» **Data for this exercise**:
Interactions and regulation:
Magnesium sulfate is linked to evgS (relation type not given).
evgS activates evgA by phosphorylation.
Nicotinate is linked to evgS (relation type not given).
fimA is linked to Heparin (relation type not given).
fimD activates the complex of ITGA5 + ITGB1.
The complex of ITGA5 + ITGB1 indirectly activates fhaB.
fhaB is linked to Glycolipid (relation type not given).
fhaB activates the complex of ITGAM + ITGB2.
fhaC activates fhaB.
sphB1 activates fhaB.
The complex of hlyD + hlyB + tolC indirectly activates cyaA.
cyaA activates the complex of ITGAM + ITGB2.
ATP is linked to cyaA and RHOA (relation type not given).
cyaA indirectly activates CASP3 and CASP7.
cyaA is linked to 3',5'-Cyclic AMP (relation type not given).
3',5'-Cyclic AMP is linked to P38 and ERK (relation type not given).
P38 activates FOS/JUN by phosphorylation.
ERK activates FOS/JUN by phosphorylation.
RHOA indirectly activates CFL.
cyaC activates cyaA.
Potassium cation is linked to the complex of CASP1 + NLRP3 + PYCARD (relation type not given).
The complex of CASP1 + NLRP3 + PYCARD activates IL1B.
CALM activates cyaA.
brkA indirectly inhibits the complex of C1R + C1S + C1QA/C1QB/C1QG.
The complex of C1R + C1S + C1QA/C1QB/C1QG activates the complex of C4 + C2.
The complex of C4 + C2 indirectly activates C3 and C5.
SERPING1 inhibits the complex of C1R + C1S + C1QA/C1QB/C1QG.
C4BPA/C4BPB inhibits C4.
IRF1 induces expression of IL12A/IL12B.
IRF8 induces expression of IL12A/IL12B.
TLR4 activates the complex of MYD88 + TIRAP and TIRP.
TLR4 indirectly activates ERK and GNAI by phosphorylation.
TIRP activates TRIF.
TRIF indirectly activates IRF3.
GNAI indirectly activates P38, JNK and ERK by phosphorylation.
JNK activates FOS/JUN by phosphorylation.
MYD88 activates the complex of IRAK1 + IRAK4.
The complex of IRAK1 + IRAK4 activates TRAF6.
TRAF6 indirectly activates P38 and JNK by phosphorylation.
TRAF6 indirectly activates NFKB1/RELA.
The complex of ptxA + ptxB + ptxC + ptxD + ptxE indirectly inhibits IL8 and CXCL5_6.
ptxA inhibits GNAI.
NOD1 indirectly activates IL1A/IL1B.
IL1A/IL1B indirectly activates NOS2.

Orthologs on the map:
complement component 1, r subcomponent (C1R, K01330) [EC 3.4.21.41]: human C1R
complement component 1, s subcomponent (C1S, K01331) [EC 3.4.21.42]: human C1S
complement component 2 (C2, K01332) [EC 3.4.21.43]: human C2
caspase 1 (CASP1, K01370) [EC 3.4.22.36]: human CASP1
calmodulin (CALM, K02183): human CALML6, CALML5, CALM1, CALM2, CALM3, CALML3, CALML4; budding yeast CMD1
caspase 3 (CASP3, K02187) [EC 3.4.22.56]: human CASP3
nuclear factor NF-kappa-B p105 subunit (NFKB1, K02580): human NFKB1
tumor necrosis factor superfamily, member 2 (TNF, TNFA, K03156): human TNF
TNF receptor-associated factor 6 (TRAF6, K03175) [EC 2.3.2.27]: human TRAF6
complement C1q subcomponent subunit A (C1QA, K03986): human C1QA
complement C1q subcomponent subunit B (C1QB, K03987): human C1QB
complement C1q subcomponent subunit C (C1QG, K03988): human C1QC
complement component 4 (C4, K03989): human C4B_2, C4A_2, C4A, C4B
complement component 3 (C3, K03990): human C3
complement component 5 (C5, K03994): human C5
C1 inhibitor (SERPING1, C1INH, K04001): human SERPING1
complement component 4 binding protein alpha (C4BPA, K04002): human C4BPA
complement component 4 binding protein beta (C4BPB, K04003): human C4BPB
mitogen-activated protein kinase 1/3 (ERK, MAPK1_3, K04371) [EC 2.7.11.24]: human MAPK1, MAPK3; budding yeast FUS3, KSS1
proto-oncogene protein c-fos (FOS, K04379): human FOS
interleukin 1 alpha (IL1A, K04383): human IL1A
monocyte differentiation antigen CD14 (CD14, K04391): human CD14
caspase 7 (CASP7, K04397) [EC 3.4.22.60]: human CASP7
mitogen-activated protein kinase 8/9/10 (c-Jun N-terminal kinase) (JNK, K04440) [EC 2.7.11.24]: human MAPK8, MAPK9, MAPK10
p38 MAP kinase (P38, K04441) [EC 2.7.11.24]: human MAPK14, MAPK11, MAPK13, MAPK12; budding yeast HOG1
transcription factor AP-1 (JUN, K04448): human JUN
Ras homolog gene family, member A (RHOA, K04513): human RHOA; budding yeast RHO1
interleukin 1 beta (IL1B, K04519): human IL1B
guanine nucleotide-binding protein G(i) subunit alpha (GNAI, K04630): human GNAI1, GNAI2, GNAI3; budding yeast GPA2
myeloid differentiation primary response protein MyD88 (MYD88, K04729): human MYD88
interleukin-1 receptor-associated kinase 1 (IRAK1, K04730) [EC 2.7.11.1]: human IRAK1
interleukin-1 receptor-associated kinase 4 (IRAK4, K04733) [EC 2.7.11.1]: human IRAK4
transcription factor p65 (RELA, K04735): human RELA
lymphocyte antigen 96 (LY96, MD-2, K05400): human LY96
toll-interleukin 1 receptor (TIR) domain-containing adaptor protein (TIRAP, K05403): human TIRAP
interleukin 6 (IL6, K05405): human IL6
interleukin 12A (IL12A, K05406): human IL12A
TRIF-related adaptor molecule (TIRP, TRAM, K05409): human TICAM2
interferon regulatory factor 3 (IRF3, K05411): human IRF3
interleukin 12B (IL12B, K05425): human IL12B
interleukin 23 subunit alpha (IL23A, K05426): human IL23A
interleukin 10 (IL10, CSIF, K05443): human IL10
C-X-C motif chemokine 5/6 (CXCL5_6, SCYB5_6, K05506): human CXCL6, CXCL5
integrin beta 1 (ITGB1, CD29, K05719): human ITGB1
cofilin (CFL, K05765): human CFL1, CFL2; budding yeast COF1
toll-like receptor adapter molecule 1 (TRIF, K05842): human TICAM1
integrin alpha M (ITGAM, CD11b, K06461): human ITGAM
integrin beta 2 (ITGB2, CD18, K06464): human ITGB2
integrin alpha 5 (ITGA5, CD49e, K06484): human ITGA5
hemolysin activation/secretion protein (fhaC, K07326)
major type 1 subunit fimbrin (pilin) (fimA, K07345): E. coli yadN, elfA, ycbU, yraH, fimA
outer membrane usher protein (fimD, fimC, K07347): E. coli htrE, elfC, yehB, yraJ, fimD
cytolysin-activating lysine-acyltransferase (cyaC, hlyC, K07389) [EC 2.3.1.-]
two-component system, NarL family, sensor histidine kinase EvgS (evgS, bvgS, K07679) [EC 2.7.13.3]: E. coli evgS
two-component system, NarL family, response regulator EvgA (evgA, bvgA, K07690): E. coli evgA
nucleotide-binding oligomerization domain-containing protein 1 (NOD1, CARD4, K08727): human NOD1
interferon regulatory factor 1 (IRF1, K09444): human IRF1
interleukin 8 (IL8, CXCL8, K10030): human CXCL8
pulmonary surfactant-associated protein A (SFTPA, K10067): human SFTPA1, SFTPA2
interferon regulatory factor 8 (IRF8, K10155): human IRF8
toll-like receptor 4 (TLR4, CD284, K10160): human TLR4
membrane fusion protein, hemolysin D (hlyD, cyaD, K11003)
ATP-binding cassette, subfamily B, bacterial HlyB/CyaB (hlyB, cyaB, K11004)
pertussis toxin subunit 1 (ptxA, artA, K11023) [EC 2.4.2.-]
pertussis toxin subunit 2 (ptxB, K11024)
pertussis toxin subunit 3 (ptxC, K11025)
pertussis toxin subunit 4 (ptxD, K11026)
pertussis toxin subunit 5 (ptxE, K11027)
outer membrane protein (tolC, bepC, K12340): E. coli tolC
pertactin (prn, K12681)
serum resistance protein (brkA, K12683)
autotransporter serine protease (sphB1, nalP, K12688) [EC 3.4.21.-]
apoptosis-associated speck-like protein containing a CARD (PYCARD, ASC, K12799): human PYCARD
NACHT, LRR and PYD domains-containing protein 3 (NLRP3, PYPAF1, K12800): human NLRP3
lipid IVA palmitoyltransferase (pagP, crcA, K12973) [EC 2.3.1.251]: E. coli pagP
nitric-oxide synthase, inducible (NOS2, K13241) [EC 1.14.13.39]: human NOS2
filamentous hemagglutinin (fhaB, K15125)
type III secretion system cytotoxic effector protein (bteA, K15126)
bifunctional hemolysin/adenylate cyclase (cyaA, K22944) [EC 4.6.1.1]

Compounds:
ATP (C00002)
Calcium cation (C00076)
Potassium cation (C00238)
Nicotinate (C00253)
Lipopolysaccharide (C00338)
Heparin (C00374)
3',5'-Cyclic AMP (C00575)
Glycolipid (C05005)
Magnesium sulfate (C12505)
Lipooligosaccharide (C19596)

Modules:
Pertussis pathogenicity signature, pertussis toxin (M00574)
Pertussis pathogenicity signature, T1SS (M00575)

Diseases:
Pertussis (H00319)

Related pathways:
Two-component system (map02020)
Bacterial secretion system (map03070)
MAPK signaling pathway (map04010)
Apoptosis (map04210)
Complement and coagulation cascades (map04610)
Toll-like receptor signaling pathway (map04620)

» **Task details**:
Begin at the line above that has "fhaB is linked" and stop after the line that has "The complex of C4 + C2 indirectly", copying each line exactly and adding nothing else.

» **Exercise result**:
fhaB is linked to Glycolipid (relation type not given).
fhaB activates the complex of ITGAM + ITGB2.
fhaC activates fhaB.
sphB1 activates fhaB.
The complex of hlyD + hlyB + tolC indirectly activates cyaA.
cyaA activates the complex of ITGAM + ITGB2.
ATP is linked to cyaA and RHOA (relation type not given).
cyaA indirectly activates CASP3 and CASP7.
cyaA is linked to 3',5'-Cyclic AMP (relation type not given).
3',5'-Cyclic AMP is linked to P38 and ERK (relation type not given).
P38 activates FOS/JUN by phosphorylation.
ERK activates FOS/JUN by phosphorylation.
RHOA indirectly activates CFL.
cyaC activates cyaA.
Potassium cation is linked to the complex of CASP1 + NLRP3 + PYCARD (relation type not given).
The complex of CASP1 + NLRP3 + PYCARD activates IL1B.
CALM activates cyaA.
brkA indirectly inhibits the complex of C1R + C1S + C1QA/C1QB/C1QG.
The complex of C1R + C1S + C1QA/C1QB/C1QG activates the complex of C4 + C2.
The complex of C4 + C2 indirectly activates C3 and C5.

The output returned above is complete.